Data for review
--
One subsystem of Model Exported from COBRA Toolbox (hongzhonglu/yeast_GEM_multi_omics_analysis), a genome-scale metabolic model of Saccharomyces cerevisiae S288C: 27 reactions and 3 genes.

- 1D-myo-inositol 1-phosphate (s_0127) <-> 1D-myo-inositol 1-phosphate (s_0126) in the cytoplasm. 1D-myo-inositol 1-phosphate transport, no gene assigned.
- ADP (s_0394) <-> ADP (s_0395) in the cytoplasm. ADP transport, no gene assigned.
- ATP (s_0434) <-> ATP (s_0435) in the cytoplasm. ATP transport, no gene assigned.
- carbon dioxide (s_0456) <-> carbon dioxide (s_0457) in the cytoplasm. CO2 transport, no gene assigned.
- coenzyme A (s_0529) <-> coenzyme A (s_0530) in the cytoplasm. coenzyme A transport, no gene assigned.
- dolichyl phosphate (s_0645) <-> dolichyl phosphate (s_0646) in the cytoplasm. dolichol phosphate transport, no gene assigned.
- ergosta-5,7,22,24(28)-tetraen-3beta-ol (s_0662) <-> ergosta-5,7,22,24(28)-tetraen-3beta-ol (s_0663) in the cytoplasm. ergosta-5,6,22,24,(28)-tetraen-3beta-ol transport, no gene assigned.
- ergosterol (s_0667) <-> ergosterol (s_0666) in the cytoplasm. ergosterol transport, no gene assigned.
- H+ (s_0794) <-> H+ (s_0795) in the cytoplasm. H+ diffusion, no gene assigned.
- hexacosanoyl-CoA (s_0816) <-> hexacosanoyl-CoA (s_0817) in the cytoplasm. hexacosanoyl-CoA transport, no gene assigned.
- mannan (s_1107) <-> mannan (s_1108) in the cytoplasm. mannan transport, no gene assigned.
- NADP(+) (s_1207) <-> NADP(+) (s_1208) in the cytoplasm. NADP(+) transport, no gene assigned.
- NADPH (s_1212) <-> NADPH (s_1213) in the cytoplasm. NADPH transport, no gene assigned.
- oxygen (s_1275) <-> oxygen (s_1276) in the cytoplasm. O2 transport, no gene assigned.
- palmitoyl-CoA (s_1302) <-> palmitoyl-CoA (s_1303) in the cytoplasm. palmitoyl-CoA transport, no gene assigned.
- squalene (s_1447) <-> squalene (s_1448) in the cytoplasm. squalene transport, no gene assigned.
- (S)-2,3-epoxysqualene (s_0038) <-> (S)-2,3-epoxysqualene (s_0037) in the cytoplasm. squalene-2,3-epoxide transport, no gene assigned.
- tetracosanoyl-CoA (s_1479) <-> tetracosanoyl-CoA (s_1480) in the cytoplasm. tetracosanoyl-CoA transport, no gene assigned.
- H2O (s_0803) <-> H2O (s_0804) in the cytoplasm. water diffusion, encoded by AQY2 or AQY1.
- long-chain base backbone (s_3726) -> long-chain base backbone (s_3727) in the cytoplasm. long-chain base transport, no gene assigned. pseudo-reaction part of the SLIMEr formalism (PR #112); units in mg/gDWh
- long-chain base phosphate backbone (s_3728) -> long-chain base phosphate backbone (s_3729) in the cytoplasm. long-chain base phosphate transport, no gene assigned. pseudo-reaction part of the SLIMEr formalism (PR #112); units in mg/gDWh
- ATP + H2O + Mn(2+) <-> ADP + H+ + phosphate + Mn(2+) in the cytoplasm. Manganese-transporting ATPase 1 (EC 3.6.3.-), encoded by SPF1. added after new annotation (PR #142)
- acetate (s_0362) <-> acetate (s_0363) in the cytoplasm. acetate transport, no gene assigned.
- H+ (s_0794) + O-phosphoethanolamine (s_1239) <-> H+ (s_0795) + O-phosphoethanolamine (s_1240) in the cytoplasm. O-phosphoethanolamine transport, no gene assigned.
- UMP (s_1545) <-> UMP (s_3781) in the cytoplasm. UMP transport, no gene assigned.
- glutathione (s_0750) <-> glutathione (s_3831) in the cytoplasm. glutathione transport, no gene assigned.
- UDP-D-glucose (s_1543) <-> UDP-D-glucose (s_4015) in the cytoplasm. UDP-D-glucose transport, no gene assigned.

Genes: AQY2, AQY1, SPF1

Subsystem: Transport [c, er]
--
Work instructions
All of the entries should be written out again exactly.

Response to this exercise
One subsystem of Model Exported from COBRA Toolbox (hongzhonglu/yeast_GEM_multi_omics_analysis), a genome-scale metabolic model of Saccharomyces cerevisiae S288C: 27 reactions and 3 genes.

- 1D-myo-inositol 1-phosphate (s_0127) <-> 1D-myo-inositol 1-phosphate (s_0126) in the cytoplasm. 1D-myo-inositol 1-phosphate transport, no gene assigned.
- ADP (s_0394) <-> ADP (s_0395) in the cytoplasm. ADP transport, no gene assigned.
- ATP (s_0434) <-> ATP (s_0435) in the cytoplasm. ATP transport, no gene assigned.
- carbon dioxide (s_0456) <-> carbon dioxide (s_0457) in the cytoplasm. CO2 transport, no gene assigned.
- coenzyme A (s_0529) <-> coenzyme A (s_0530) in the cytoplasm. coenzyme A transport, no gene assigned.
- dolichyl phosphate (s_0645) <-> dolichyl phosphate (s_0646) in the cytoplasm. dolichol phosphate transport, no gene assigned.
- ergosta-5,7,22,24(28)-tetraen-3beta-ol (s_0662) <-> ergosta-5,7,22,24(28)-tetraen-3beta-ol (s_0663) in the cytoplasm. ergosta-5,6,22,24,(28)-tetraen-3beta-ol transport, no gene assigned.
- ergosterol (s_0667) <-> ergosterol (s_0666) in the cytoplasm. ergosterol transport, no gene assigned.
- H+ (s_0794) <-> H+ (s_0795) in the cytoplasm. H+ diffusion, no gene assigned.
- hexacosanoyl-CoA (s_0816) <-> hexacosanoyl-CoA (s_0817) in the cytoplasm. hexacosanoyl-CoA transport, no gene assigned.
- mannan (s_1107) <-> mannan (s_1108) in the cytoplasm. mannan transport, no gene assigned.
- NADP(+) (s_1207) <-> NADP(+) (s_1208) in the cytoplasm. NADP(+) transport, no gene assigned.
- NADPH (s_1212) <-> NADPH (s_1213) in the cytoplasm. NADPH transport, no gene assigned.
- oxygen (s_1275) <-> oxygen (s_1276) in the cytoplasm. O2 transport, no gene assigned.
- palmitoyl-CoA (s_1302) <-> palmitoyl-CoA (s_1303) in the cytoplasm. palmitoyl-CoA transport, no gene assigned.
- squalene (s_1447) <-> squalene (s_1448) in the cytoplasm. squalene transport, no gene assigned.
- (S)-2,3-epoxysqualene (s_0038) <-> (S)-2,3-epoxysqualene (s_0037) in the cytoplasm. squalene-2,3-epoxide transport, no gene assigned.
- tetracosanoyl-CoA (s_1479) <-> tetracosanoyl-CoA (s_1480) in the cytoplasm. tetracosanoyl-CoA transport, no gene assigned.
- H2O (s_0803) <-> H2O (s_0804) in the cytoplasm. water diffusion, encoded by AQY2 or AQY1.
- long-chain base backbone (s_3726) -> long-chain base backbone (s_3727) in the cytoplasm. long-chain base transport, no gene assigned. pseudo-reaction part of the SLIMEr formalism (PR #112); units in mg/gDWh
- long-chain base phosphate backbone (s_3728) -> long-chain base phosphate backbone (s_3729) in the cytoplasm. long-chain base phosphate transport, no gene assigned. pseudo-reaction part of the SLIMEr formalism (PR #112); units in mg/gDWh
- ATP + H2O + Mn(2+) <-> ADP + H+ + phosphate + Mn(2+) in the cytoplasm. Manganese-transporting ATPase 1 (EC 3.6.3.-), encoded by SPF1. added after new annotation (PR #142)
- acetate (s_0362) <-> acetate (s_0363) in the cytoplasm. acetate transport, no gene assigned.
- H+ (s_0794) + O-phosphoethanolamine (s_1239) <-> H+ (s_0795) + O-phosphoethanolamine (s_1240) in the cytoplasm. O-phosphoethanolamine transport, no gene assigned.
- UMP (s_1545) <-> UMP (s_3781) in the cytoplasm. UMP transport, no gene assigned.
- glutathione (s_0750) <-> glutathione (s_3831) in the cytoplasm. glutathione transport, no gene assigned.
- UDP-D-glucose (s_1543) <-> UDP-D-glucose (s_4015) in the cytoplasm. UDP-D-glucose transport, no gene assigned.

Genes: AQY2, AQY1, SPF1

Subsystem: Transport [c, er]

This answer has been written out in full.